【読書記録:1】「樹海考」 村田らむ著 晶文社

本屋で深い緑色の美しい表紙が目を引いた。
タイトルは「樹海考」という少し物々しい感じ。

他に何冊か樹海について書いた本があったけれど、帯の“人はなぜ「樹海」に惹かれるのか”という文句に誘われて選んでしまった。帯ってやっぱすごい。
帯の文句に負けず、とても興味深く自分の知りえない世界を知れたので、読んで正解だった。

“樹海”のイメージは、御多分に洩れず“自殺の名所”であり、どこか仄暗く神秘的なイメージだった。…が、この本を読んで考えはかなり変わった。私が思っていたような湿っぽいものではなく、もっとドライで更に混沌とした場所であると感じた。

そもそも、樹海のある青木ヶ原周辺はは観光名所であり、ゴルフ場や宿泊施設なども多いらしい。全く知らなかったけど、確かに富士山は有名な観光名所だし、自然なことのように思える。でも、なかなか静岡方面で観光に行くことになっても、青木ヶ原樹海の周辺へ行こうという話にはこれまでの人生ではなかった。

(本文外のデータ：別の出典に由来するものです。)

One subsystem of EMBL GEMs Thalassobacillus devorans MSP14, a genome-scale metabolic model of Thalassobacillus devorans MSP14: 29 reactions and 1 gene.
The model file names no subsystems; reactions are grouped by the subsystem or pathway that their identifiers have in BiGG, VMH, KEGG or MetaCyc.

- Acetoacetate [extracellular space] <-> Acetoacetate [periplasm]. Acetoacetate transport via diffusion (extracellular to periplasm), no gene assigned.
- L-Arabinose [extracellular space] <-> L-Arabinose [periplasm]. L-arabinose transport via diffusion (extracellular to periplasm), no gene assigned.
- L-Aspartate [extracellular space] <-> L-Aspartate [periplasm]. L-aspartate transport via diffusion (extracellular to periplasm), no gene assigned.
- Cadmium [extracellular space] <-> Cadmium [periplasm]. Cadmium (Cd+2) transport via diffusion (extracellular to periplasm), no gene assigned.
- Cys-Gly [extracellular space] <-> Cys-Gly [periplasm]. L-Cysteinylglycine transport via diffusion (extracellular to periplasm), no gene assigned.
- L-Carnitine [extracellular space] <-> L-Carnitine [periplasm]. L-carnitine transport via diffusion (extracellular to periplasm), no gene assigned.
- Cytosine [extracellular space] <-> Cytosine [periplasm]. Cytosine transport via diffusion (extracellular to periplasm), no gene assigned.
- Cu+ [extracellular space] <-> Cu+ [periplasm]. Copper (Cu+1) transport via diffusion (extracellular to periplasm), no gene assigned.
- L-Cysteine [extracellular space] <-> L-Cysteine [periplasm]. L-cysteine transport via diffusion (extracellular to periplasm), no gene assigned.
- D-Alanine [extracellular space] <-> D-Alanine [periplasm]. D-Alanine transport via diffusion (extracellular to periplasm), no gene assigned.
- Decanoate (n-C10:0) [extracellular space] <-> Decanoate (n-C10:0) [periplasm]. Decanoate transport via diffusion (extracellular to periplasm), no gene assigned.
- D-Galactose [extracellular space] <-> D-Galactose [periplasm]. D-galactose transport via diffusion (extracellular to periplasm), no gene assigned.
- H2O [extracellular space] <-> H2O [periplasm]. H2O transport via diffusion (extracellular to periplasm), encoded by spontaneous.
- Hydrogen sulfide [extracellular space] <-> Hydrogen sulfide [periplasm]. H2s transport via diffusion (extracellular to periplasm), no gene assigned.
- Magnesium [extracellular space] <-> Magnesium [periplasm]. Magnesium (Mg+2) transport via diffusion (extracellular to periplasm), no gene assigned.
- Nitrous oxide [extracellular space] <-> Nitrous oxide [periplasm]. Nitrious oxide transport via diffusion (extracellular to periplasm), no gene assigned.
- Ammonium [extracellular space] <-> Ammonium [periplasm]. Ammonia transport via diffusion (extracellular to periplasm), encoded by spontaneous.
- Octanoate (n-C8:0) [extracellular space] <-> Octanoate (n-C8:0) [periplasm]. Octanoate transport via diffusion (extracellular to periplasm), no gene assigned.
- (R)-Pantothenate [extracellular space] <-> (R)-Pantothenate [periplasm]. Pantothenate transport via diffusion (extracellular to periplasm), no gene assigned.
- Propionate (n-C3:0) [extracellular space] <-> Propionate (n-C3:0) [periplasm]. Propionate transport via diffusion, no gene assigned.
- L-Prolinylglycine [extracellular space] <-> L-Prolinylglycine [periplasm]. L-Prolinylglycine transport via diffusion (extracellular to periplasm), no gene assigned.
- Putrescine [extracellular space] <-> Putrescine [periplasm]. Putrescine transport via diffusion (extracellular to periplasm), no gene assigned.
- D-Ribose [extracellular space] <-> D-Ribose [periplasm]. Ribose transport via diffusion (extracellular to periplasm), no gene assigned.
- Sucrose [extracellular space] <-> Sucrose [periplasm]. Sucrose transport transport via diffusion (extracellular to periplasm), no gene assigned.
- Sucrose [periplasm] -> Sucrose [cytosol]. Sucrose transport via permease, no gene assigned.
- Taurine [extracellular space] <-> Taurine [periplasm]. Taurine transport via diffusion (extracellular to periplasm), no gene assigned.
- Tetrathionate [extracellular space] <-> Tetrathionate [periplasm]. Tetrathionate transport via diffusion extracellular to periplasm, no gene assigned.
- UMP [extracellular space] <-> UMP [periplasm]. UMP transport via diffusion (extracellular to periplasm), no gene assigned.
- Urea [extracellular space] <-> Urea [periplasm]. Urea transport via diffusion (extracellular to periplasm), encoded by WP_051353067.1.

Subsystem: Transport, Outer Membrane Porin
EMBL GEMs Streptomyces caatingaensis CMAA 1322: Other Amino Acid Metabolism
Organism: Streptomyces caatingaensis CMAA 1322
5 reactions and 4 genes.
The model file names no subsystems; reactions are grouped by the subsystem or pathway that their identifiers have in BiGG, VMH, KEGG or MetaCyc.

- H2O + Acetamide → Acetate + Ammonium in the cytosol. Amidase (EC 3.5.1.4), encoded by WP_078871303.1.
- Choline + NAD+ → Betaine aldehyde + H+ + NADH in the cytosol. Choline dehydrogenase (EC 1.1.1.1), encoded by WP_049716591.1.
- D-Alanine + H2O + O2 → Hydrogen peroxide + Ammonium + Pyruvate in the cytosol. D amino acid oxidase (EC 1.4.3.3), encoded by WP_049717625.1 or WP_078870914.1.
- L-Alanine + Reduced glutathione → Cys-Gly + 5 L Glutamyl L alanine in the cytosol. G glutamyltransferase (EC 2.3.2.2), no gene assigned.
- H+ + Ammonium hydroxide ⇌ H2O + Ammonium in the cytosol. NH4OH dissociation, no gene assigned.

Genes: WP_078871303.1, WP_049716591.1, WP_049717625.1, WP_078870914.1
Interactions and regulation (reference wiring, genes placed by orthology)
* PDGFRA activates PIK3CD group (PIK3CD, PIK3CB, PIK3CA, PIK3R1, PIK3R3, PIK3R2) and GRB2.
* GRB2 activates SOS2/SOS1.
* SOS2/SOS1 activates HRAS/KRAS/NRAS.
* HRAS/KRAS/NRAS activates RAF1.
* RAF1 activates MAP2K1/MAP2K2 by phosphorylation.
* MAP2K1/MAP2K2 activates MAPK1/MAPK3 by phosphorylation.
* MAPK1/MAPK3 activates SP1.
* PIK3CD group activates Phosphatidylinositol-3,4,5-trisphosphate.
* Phosphatidylinositol-3,4,5-trisphosphate activates AKT1/AKT3/AKT2.
* AKT1/AKT3/AKT2 activates IKBKG/CHUK/IKBKB by phosphorylation.
* AKT1/AKT3/AKT2 inhibits the complex of TSC2 + TSC1.
* The complex of TSC2 + TSC1 inhibits RHEB.
* RHEB activates MTOR.
* MTOR inhibits EIF4EBP1 by phosphorylation.
* MTOR activates RPS6KB1/RPS6KB2 by phosphorylation.
* IKBKG/CHUK/IKBKB indirectly activates NFKB1/RELA.
* EGFR activates GRB2.
* EGFR indirectly activates PIK3CD group.
* TNF activates TNFRSF1A.
* TNFRSF1A activates the complex of RIPK1 + TRADD + TRAF5 + TRAF2.
* The complex of RIPK1 + TRADD + TRAF5 + TRAF2 activates CHUK/IKBKB/IKBKG.
* CHUK/IKBKB/IKBKG phosphorylates NFKBIA.
* NFKBIA dissociates from NFKB1/RELA.
* NFKB1/RELA induces expression of 102526463 [CCL2], CCL5, CXCL8 and IL6.
* The complex of ITGAV + ITGB3 activates SRC.
* SRC activates RAC1/RAC2/RAC3.
* RAC1/RAC2/RAC3 inhibits RHOA.
* CGAS activates Cyclic GMP-AMP.
* Cyclic GMP-AMP activates STING1.
* STING1 activates TBK1.
* TBK1 activates IRF3 by phosphorylation.
* IRF3 induces expression of 102539757 [IFNA] group (102539757 [IFNA], 102540000 [IFNA], 102544554 [IFNA], 116280218 [IFNA]) and IFNB1.
* IL1B activates IL1R1.
* IL1R1 indirectly activates CHUK/IKBKB/IKBKG.
* GNB1 group (GNB1, GNB2, GNB3, GNB4, GNB5, GNG2, GNG3, GNG4, GNG5, GNG10, GNG11, GNG12, GNG14, GNG13, GNGT1, GNGT2) activates PIK3CD group.
* AKT1/AKT3/AKT2 activates CHUK/IKBKB/IKBKG by phosphorylation.
* GNA11/102536841 [GNAQ] activates PLCB1 group (PLCB1, PLCB4, PLCB2, PLCB3).
* PLCB1 group activates D-myo-Inositol 1,4,5-trisphosphate and Diacylglycerol.
* D-myo-Inositol 1,4,5-trisphosphate activates ITPR1/ITPR2/ITPR3.
* Calcium cation activates CALM2 group (CALM2, CALM3, CALM1, CALML5, CALML4, 102532310 [CALM]).
* CALM2 group binds PPP3CA group (PPP3CA, PPP3CB, PPP3CC, PPP3R2).
* PPP3CA group activates NFATC1 group (NFATC1, NFATC2, NFATC3, NFATC4) by dephosphorylation.
* NFATC1 group induces expression of CXCL8 and PTGS2.
* PTGS2 indirectly activates Prostaglandin E2.
* Prostaglandin E2 activates PTGER2/PTGER3/PTGER4.
* PTGER2/PTGER3/PTGER4 activates GNAS/102533381 [GNAS], GNAI3 group (GNAI3, GNAI2, GNAI1, GNAO1) and GNB1 group.
* PIK3CD group indirectly activates AKT1/AKT3/AKT2.
* AKT1/AKT3/AKT2 inhibits GSK3B.
* GSK3B inhibits CTNNB1.
* CTNNB1 induces expression of CCND1 and MYC.
* GNAI3 group inhibits ADCY1 group (ADCY1, ADCY2, ADCY3, ADCY4, ADCY5, ADCY6, ADCY7, ADCY8, ADCY9).
* ADCY1 group indirectly activates PRKACB/PRKACA.
* PRKACB/PRKACA indirectly activates CTNNB1.
* GNAS/102533381 [GNAS] activates ADCY1 group.
* GNA12/GNA13 activates ARHGEF1 group (ARHGEF1, ARHGEF11, ARHGEF12, AKAP13).
* ARHGEF1 group activates RHOA.
* RHOA activates ROCK1/ROCK2.
* ROCK1/ROCK2 activates CTNNB1.
* IL6 activates IL6R.
* IL6R activates JAK1.
* JAK1 activates STAT3.
* STAT3 induces expression of CCND1, PTGS2 and VEGFA.
* GNB1 group activates PLCB1 group.
* GNB1 group indirectly activates RHOA.
* RHOA indirectly activates MAP2K6.
* MAP2K6 activates MAPK12 group (MAPK12, MAPK11, MAPK14, MAPK13).
* MAPK12 group indirectly activates CREB1 group (CREB1, ATF2, ATF4, CREB3L3, CREB3L4, CREB3L1, CREB3, CREB3L2, CREB5, ATF6B).
* CXCL12 activates CXCR4.
* CXCR4 activates GNB1 group.
* PRKACB/PRKACA activates CREB1 group.
* Calcium cation activates PRKCA/PRKCB/PRKCG.
* PRKCA/PRKCB/PRKCG indirectly activates PTK2B.
* PTK2B activates the complex of PTK2 + CRKL/CRK + BCAR1 + PXN/102532940 [PXN].
* IL10RA/IL10RB activates JAK1.
* The complex of TAP1/TAP2 + TAPBP binds the complex of PDIA3 + CALR.
* The complex of PDIA3 + CALR binds 102531552 [MHC1] group (102531552 [MHC1], 102541118 [MHC1], 102541374 [MHC1], 102541718 [MHC1], 102542278 [MHC1], 102542512 [MHC1], 102543520 [MHC1], 102545610 [MHC1], 102545865 [MHC1]).
* 102531552 [MHC1] group binds B2M.
* MDM2 inhibits TP53.
* TP53 induces expression of CDKN1A.
* CDKN1A inhibits the complex of CDK4/CDK6 + CCND1.
* The complex of CDK4/CDK6 + CCND1 phosphorylates RB1.
* RB1 dissociates from E2F1/E2F2/E2F3.
* CCL5 activates CCR3/102544494 [CCR1]/102534719 [CCR5].
* TNFRSF1A binds TRADD.
* FASLG activates FAS.
* CASP8 activates BID and CASP3.
* BID activates BAX and BAK1.
* BAK1 activates CYCS/102534683 [CYC].
* CYCS/102534683 [CYC] activates CASP9.
* CASP9 activates CASP3.
* BAX activates CYCS/102534683 [CYC].
37. 15-cis-phytoene:plastoquinone oxidoreductase (rxn16495_c), EC 1.3.5.5
   15-cis-Phytoene + 2 Plastoquinone <=> (6E,10Z,12E,14E,16Z,18E,20E,22Z,26E)-2,6,10,14,19,23,27,31-octamethyldotriaconta-2,6,10,12,14,16,18,20,22,26,30-undecaene + 2 Plastoquinol  (cytosol)
   Genes: pmq:PM3016_6970

38. R07510 (rxn32292_c), EC 1.14.99.-
   15-cis-Phytoene => 9,9'-Di-cis-zeta-carotene + 4 H+  (cytosol)
   Genes: pmq:PM3016_6970

39. (S)-2-Aceto-2-hydroxybutanoate pyruvate-lyase (carboxylating) (rxn31792_c), EC 2.2.1.6
   2-Oxobutyrate + 2-Hydroxyethyl-ThPP <=> 2-Aceto-2-hydroxybutanoate + TPP  (cytosol)
   Genes: vne:CFK40_18815

40. (S)-2-Acetolactate pyruvate-lyase (carboxylating) (rxn34626_c), EC 2.2.1.6
   Pyruvate + 2-Hydroxyethyl-ThPP <=> (2S)-2-hydroxy-2-methyl-3-oxobutanoate + TPP  (cytosol)
   Genes: vne:CFK40_18815

41. 2-Acetolactate pyruvate-lyase (carboxylating) (rxn33391_c), EC 2.2.1.6
   Pyruvate + 2-Hydroxyethyl-ThPP <=> TPP + ALCTT  (cytosol)
   Genes: vne:CFK40_18815

42. Lumped Isoleucine Synthesis (rxn33937_c), EC 1.1.1.86, 4.2.1.9
   NADPH + H+ + 2-Aceto-2-hydroxybutanoate <=> H2O + NADP + 3MOP  (cytosol)

43. (5-L-Glutamyl)-Peptide:Se-Methylselenocysteine 5-Glutamyltransferase (rxn06817_c), EC 2.3.2.2
   Se-Methylselenocysteine + (5-L-Glutamyl)-peptide <=> 5-L-Glutamyl-Se-methylselenocysteine + Peptide  (cytosol)
   Genes: vil:CFK37_08285

44. gamma-glutamyltranspeptidase family protein (rxn31675_c), EC 2.3.2.2
   Leukotriene C4 + H2O <=> LTD4 + 2-Aminoglutaric acid  (cytosol)
   Genes: vil:CFK37_08285

45. Gamma Glutamyl Beta Aminopropiononitrile Amidohydrolase (rxn31443_c)
   2-Aminoglutaric acid + H+ + L-3-Cyanoalanine => gamma-Glutamyl-3-aminopropiononitrile + H2O + CO2  (cytosol)
   Genes: vil:CFK37_08285

46. Fructokinase (rxn33497_c), EC 2.7.1.1, 2.7.1.4
   ATP + D-Fructose <=> ADP + H+ + D-fructose-6-phosphate  (cytosol)
   Genes: cthm:CFE_0367

47. Udp-N-Acetyl-D-Galactosamine:D-Glucuronyl-N-Acetyl-1,3-Beta-D-Galactosaminylproteoglycan Beta-1,4-N-Acetylgalactosaminyltransferase (rxn06741_c), EC 2.4.1.175
   D-Glucuronyl-N-acetyl-1,3-beta-D-galactosaminylproteoglycan + UDP-N-acetyl-D-galactosamine <=> N-Acetyl-beta-D-galactosaminyl-1,4-beta-D-glucuronyl-N-acetyl-1,3- beta-D-galactosaminylproteoglycan + UDP  (cytosol)
   Genes: this:HZT40_01845

48. 4-Carboxy-2-oxo-3-hexenedioate delta2,delta4-2-oxo,delta3-isomerase (rxn03092_c), EC 5.3.3.10
   4-Carboxy-2-oxo-3-hexenedioate <=> 4-Carboxy-2-hydroxyhexa-2,4-dienedioate  (cytosol)
   Genes: apak:AP3564_00610

49. 4-(phosphonooxy)threonine:NAD oxidoreductase (rxn11663_c), EC 1.1.1.262
   NAD + 4-(Phosphonooxy)-threonine => NADH + CO2 + 3-Amino-2-oxopropyl phosphate  (cytosol)
   Genes: axn:AX27061_1726 or rhj:HZY79_12550

50. Acylphosphatase (rxn34191_c), EC 3.6.1.7
   H2O + 1,3-Bisphospho-D-glycerate => Phosphate + H+ + 3-Phosphoglycerate  (cytosol)
   Genes: vim:GWK91_10435

51. dTDPglucose 4-epimerase (rxn32605_c), EC 5.1.3.2
   dTDPglucose <=> dTDP-galactose  (cytosol)
   Genes: vne:CFK40_13705 or grc:GI584_14720 or vdn:NCTC11831_01282

52. 2-dehydro-L-idonate:NADP+ 5-oxidoreductase (rxn15833_c), EC 1.1.1.274
   2-Dehydro-D-galactonate + NADP <=> 2,5-diketo-D-gluconate + NADPH + H+  (cytosol)
   Genes: sfq:C7J90_09690 or sro:Sros_7952 or kab:B7C62_31870

53. R05659 (rxn15544_c)
   2-Inosose => D-2,3-Diketo 4-deoxy-epi-inositol + H2O  (cytosol)
   Genes: caa:Caka_0962

54. UDP-glucose:ditrans,octacis-undecaprenyl-phosphate glucose phosphotransferase (rxn16485_c), EC 2.7.8.31
   (2Z,6Z,10Z,14Z,18Z,22Z,26Z,30Z,34E,38E)-3,7,11,15,19,23,27,31,35,39,43-undecamethyltetratetraconta-2,6,10,14,18,22,26,30,34,38,42-undecaen-1-yl phosphate + UDP-glucose <=> alpha-D-Glucopyranosyl-diphospho-ditrans,octacis-undecaprenol + UMP  (cytosol)
   Genes: pbor:BSF38_00473

55. rxn03431 (rxn03431_c), EC 1.1.2.8
   NA 1986 + Pyrroloquinoline-quinone => PQQH2 + 2-Propyn-1-al  (cytosol)
   Genes: thw:BMG03_05640

56. 2-Propyn-1-al:NAD+ oxidoreductase (rxn32956_c), EC 1.2.1.3
   2-Propyn-1-al + H2O + NAD <=> Propynoate + NADH + 2 H+  (cytosol)
   Genes: bha:BH0203 or sld:T261_0279 or bha:BH2010 or vig:BKP57_00545

57. ATP:N-acetyl-D-glucosamine 1-phosphotransferase (rxn15882_c), EC 2.7.1.162
   ATP + N-Acetyl-beta-D-glucosamine <=> 2-acetamido-2-deoxy-1-O-phosphonato-alpha-D-glucopyranose + ADP + H+  (cytosol)
   Genes: sgn:SGRA_0649 or esj:SJ05684_c34060

58. Histidinol dehydrogenase (rxn28381_c), EC 1.1.1.23
   H2O + 2 NAD + L-Histidinol <=> 2 NADH + 3 H+ + L-Histidine  (cytosol)
   Genes: vir:X953_02635 or bcv:Bcav_2396

59. CTP:tRNA cytidylyltransferase (rxn16221_c), EC 2.7.7.72
   tRNA with a 3' cytidine + CTP <=> tRNA with a 3' CC + PPi + H+  (cytosol)
   Genes: dtu:Dtur_1497 or ocn:CUC15_10530 or cni:Calni_0967

60. ATP:tRNA adenylyltransferase (rxn16223_c), EC 2.7.7.72
   tRNA with a 3' CC + ATP <=> tRNA with a 3' CCA end + PPi + H+  (cytosol)
   Genes: dtu:Dtur_1497 or ocn:CUC15_10530 or cni:Calni_0967

61. O3-Acetyl-L-serine acetate-lyase (adding hydrogen sulfide) (rxn33241_c), EC 2.5.1.47, 2.5.1.49
   H2S2O3 + O-Acetyl-L-serine + trdrd <=> Acetate + H+ + Sulfite + L-Cysteine + trdox  (cytosol)
   Genes: lao:AOX59_13105 or cew:EKH84_02355 or pfla:Pflav_073950 or clt:CM240_1282 or vhl:BME96_10120 or cml:BN424_58

62. acetate:[acyl-carrier-protein] ligase (AMP-forming) (rxn16317_c), EC 6.2.1.35
   ATP + Acetate + ACP <=> PPi + AMP + H+ + Acetyl-ACP  (cytosol)

63. Hydrogen Sulfide Nadp Oxidoreductase (rxn31408_c)
   3 H2O + NADP + H2S <=> NADPH + 5 H+ + Sulfite  (cytosol)

64. Amp,Sulfite:Thioredoxin-Disulfide Oxidoreductase(Adenosine-5'-Phosphosulfate-Forming) (rxn05256_c), EC 1.8.4.10
   APS + trdrd <=> AMP + H+ + Sulfite + trdox  (cytosol)

65. tRNA-guanine:queuine tRNA-ribosyltransferase (rxn06485_c), EC 2.4.2.29
   Base Q + tRNA guanine <=> tRNA queuine + Guanine  (cytosol)
   Genes: ocn:CUC15_11855 or psf:PSE_3210

66. Plastoquinol:oxidized-plastocyanin oxidoreductase (rxn12059_c), EC 1.10.9.1
   Plastoquinol-9 + 2 Oxidized plastocyanin <=> Plastoquinone A + 2 Reduced plastocyanin + 2 H+  (cytosol)
   Genes: pph:Ppha_0466

67. Plastoquinol:oxidized-plastocyanin oxidoreductase (rxn11995_c), EC 1.10.9.1
   Plastoquinol-1 + 2 Oxidized plastocyanin <=> Plastoquinone-1 + 2 H+ + 2 Reduced plastocyanin  (cytosol)
   Genes: pph:Ppha_0466

68. Fadh2:Nad+ Oxidoreductase (rxn08458_c), EC 1.5.1.37
   NADH + FAD + H+ <=> NAD + FADH2  (cytosol)
   Genes: tth:TT_C0595

69. Reduced-Riboflavin:Nad+ Oxidoreductase (rxn08521_c), EC 1.5.1.30, 1.5.1.41
   NADH + 2 H+ + Riboflavin <=> Reduced riboflavin + NAD  (cytosol)
   Genes: tth:TT_C0595

70. Aconitate Hydratase, Glyoxysome (rxn35518_c), EC 4.2.1.3
   Citrate <=> Isocitrate  (cytosol)
   Genes: vir:X953_11395

71. acetyl-CoA:phosphinothricin N-acetyltransferase (rxn15875_c), EC 2.3.1.183
   L-2-Amino-4-(hydroxymethylphosphinyl)butanoate + Acetyl-CoA <=> N-Acetylphinothricin + CoA + H+  (cytosol)
   Genes: saly:E8E00_06170

72. L-Serine hydro-lyase (adding homocysteine) (rxn03380_c), EC 4.2.1.22
   L-Serine + Selenohomocysteine <=> H2O + Selenocystathionine  (cytosol)
   Genes: ade:Adeh_3706

73. protoporphyrinogen oxidase (anaerobic) (rxn09180_c), EC 1.3.3.4
   3 Fumarate + ProtoporphyrinogenIX <=> 3 Succinate + Protoporphyrin  (cytosol)

74. myristoyl-UDP-glucosyltransferase (monoglucosyl) (rxn10281_c)
   1,2-Diacyl-sn-glycerol ditetradecanoyl + UDP-glucose <=> Monoglucosyl-1,2 dimyristoylglycerol + UDP  (cytosol)

75. Lipid composition (lipid_rxn)
   0.005 Diglucosyl-1,2 dimyristoylglycerol + 0.005 Phosphatidylglycerophosphate ditetradecanoyl + 0.005 Phosphatidylglycerophosphate dihexadecanoyl + 0.005 Phosphatidylglycerol dioctadecanoyl + 0.005 Diglucosyl-1,2 dipalmitoylglycerol + 0.005 Monoglucosyl-1,2 dipalmitoylglycerol + 0.005 Monoglucosyl-1,2 dimyristoylglycerol => Lipid  (cytosol)

76. myristoyl-UDP-glucosyltransferase (diglucosyl) (rxn10272_c)
   UDP-glucose + Monoglucosyl-1,2 dimyristoylglycerol <=> UDP + Diglucosyl-1,2 dimyristoylglycerol  (cytosol)

77. Hydrogen sulfide oxidation (rxn08688_c)
   2 O2 + H2S => Sulfate + H+  (cytosol)

78. palmitoyl-UDP-glucosyltransferase (monoglucosyl) (rxn10280_c)
   1,2-Diacyl-sn-glycerol dihexadecanoyl + UDP-glucose <=> Monoglucosyl-1,2 dipalmitoylglycerol + UDP  (cytosol)

79. palmitoyl-UDP-glucosyltransferase (diglucosyl) (rxn10271_c)
   UDP-glucose + Monoglucosyl-1,2 dipalmitoylglycerol <=> Diglucosyl-1,2 dipalmitoylglycerol + UDP  (cytosol)

80. Nitrite:Nitrite Oxidoreductase (rxn16597_c), EC 1.7.6.1
   3 Nitrite <=> H2O + H+ + Nitrate + 2 NO  (cytosol)

81. rxn40643_c, EC 1.14.14.47
   4 O2 + 2 L-Arginine + 4 H+ + 3 Reduced-flavodoxins <=> 4 H2O + 2 Citrulline + 2 NO + 3 Oxidized-flavodoxins  (cytosol)

82. mevalonate kinase (utp) (rxn09614_c)
   UTP + Mevalonic acid <=> UDP + H+ + 5-phosphomevalonate  (cytosol)

83. Teichoic acid biosynthesis (teichoicacid_rxn)
   N-Acetyl-beta-D-mannosaminyl-1,4-N-acetyl-D- glucosaminyldiphosphoundecaprenol + CDPglycerol => CMP + Teichoic acid  (cytosol)

84. Gram positive cell wall biosynthesis (GmPos_cellwall)
   0.05 Teichoic acid + 1.5 generic peptidoglycan (mass) => Cell Wall polymer  (cytosol)

85. CDP-Diacylglycerol pyrophostatase (n-C16:0) (rxn08202_c), EC 3.6.1.26
   CDP-1,2-dihexadecanoylglycerol + H2O <=> 1,2-dihexadecanoyl-sn-glycerol 3-phosphate + CMP + H+  (cytosol)

86. Phospholipase A1 (phosphatidate, n-C16:0) (periplasm) (rxn09126_c), EC 3.1.1.32
   H2O + 1,2-dihexadecanoyl-sn-glycerol 3-phosphate <=> 2-hexadecanoyl-sn-glycerol 3-phosphate + H+ + Palmitate  (cytosol)

87. Lysophospholipase L2 (2-acylglycerophosphotidate, n-C16:0) (rxn08820_c), EC 3.1.1.5
   H2O + 2-hexadecanoyl-sn-glycerol 3-phosphate <=> 2 H+ + Glycerol-3-phosphate + Palmitate  (cytosol)

88. Lysophospholipase L1 (2-acylglycerophosphotidate, n-C18:0) (periplasm) (rxn08801_c), EC 3.1.1.5
   1-octadecanoyl-sn-glycerol 3-phosphate + H2O <=> ocdca + H+ + Glycerol-3-phosphate  (cytosol)

89. Phosphatidylglycerol synthase (n-C14:0) (rxn09109_c), EC 2.7.8.5
   CDP-1,2-ditetradecanoylglycerol + Glycerol-3-phosphate <=> Phosphatidylglycerophosphate ditetradecanoyl + CMP  (cytosol)

90. Phosphatidylglycerol synthase (n-C16:0) (rxn09111_c), EC 2.7.8.5
   CDP-1,2-dihexadecanoylglycerol + Glycerol-3-phosphate <=> Phosphatidylglycerophosphate dihexadecanoyl + CMP  (cytosol)

91. glycerol-3-phosphate acyltransferase (C14:0) (rxn08547_c), EC 2.3.1.15
   Glycerol-3-phosphate + Myristoyl-ACP <=> ACP + 1-tetradecanoyl-sn-glycerol 3-phosphate  (cytosol)
RNA biosynthesis > DNA-dependent RNA polymerase (Pol) complexes > Pol I catalytic components > subunit 2
Oryza sativa ssp. indica, MapMan bin assignment (PLAZA 5.0)

Identifier: 15.1.1.2
Parent terms: is a RNA biosynthesis > DNA-dependent RNA polymerase (Pol) complexes > Pol I catalytic components

Genes assigned to this bin (1):
- OsR498G1018979400.01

著者は樹海の中で何度か死体を見つけているのだけれど、それについて書かれている箇所がどこか淡々としていて、少しユーモラスな感じで、重くなりそうな話もかなり読みやすい。人の死について書いているので、ユーモラスもへったくれもないのだが、亡くなった人を貶めるような書き方はされてなく、嫌な感じはしない。
キノコの写真を撮りに来た女性イラストレーターと一緒に樹海に入り、その時に限って死体を発見してしまうくだりなんて、最終的にはほのぼのとしたエピソードっぽくなっていた…いや、そのこと自体は大変なことなのだけど、文章が上手いのでさらっと読んでしまった。

自殺した方が残していったものの中に、食料や携帯ゲーム機や音楽プレイヤーなどがあるという。もう死のうとしている人も、最後にゲームや音楽を聴くんだと思うと少し胸が痛くなった。その残されたカセットテープを持ち帰って聞くとかすごいなぁ…でも、その気持ちも少しわかるような気がする。自分だったら、ガンダム00のOPとかTWO-MIXを聴きたいかなと思ったが、逆に生きる気力が湧いてきそう。オタクで良かった…。

この本の中で衝撃的な登場人物の一人は、「死体マニアのKさん」という方。死体を見つけるために樹海散策を趣味にしている人物なのだけれど、世の中には変わった趣味の人がいることのトップクラスかもしれない。確かに普通のサラリーマンだったら、死体に遭遇することはほとんどない。合法的に見つけるには、樹海は唯一の場所なんだろうな。富士の樹海は自殺のメッカと言われているけど、死体マニアの方がいることを知ったら、そこで最期を迎える人が案外減るのでは?…って、思い詰めてる方にそんな余裕はないか。とにかくこの人に関する描写は衝撃の連続。あんまりここでは書けないけど、興味のある方は読んでみてください。私はちょっとウッ…となりました(^^;;)
よく言われることだけど、生きている人間の方がよっぽど怖い!この本読んで改めて感じた!!

その他にも、富士の樹海にある新興宗教に取材に行った時の話とか、樹海で遭難しかけた話とか、自分が体験するのは怖いけど、面白いエピソードが盛り沢山。


小説も良いけど、ノンフィクション系のルポってやっぱり面白いなぁ…と感じた一冊だった。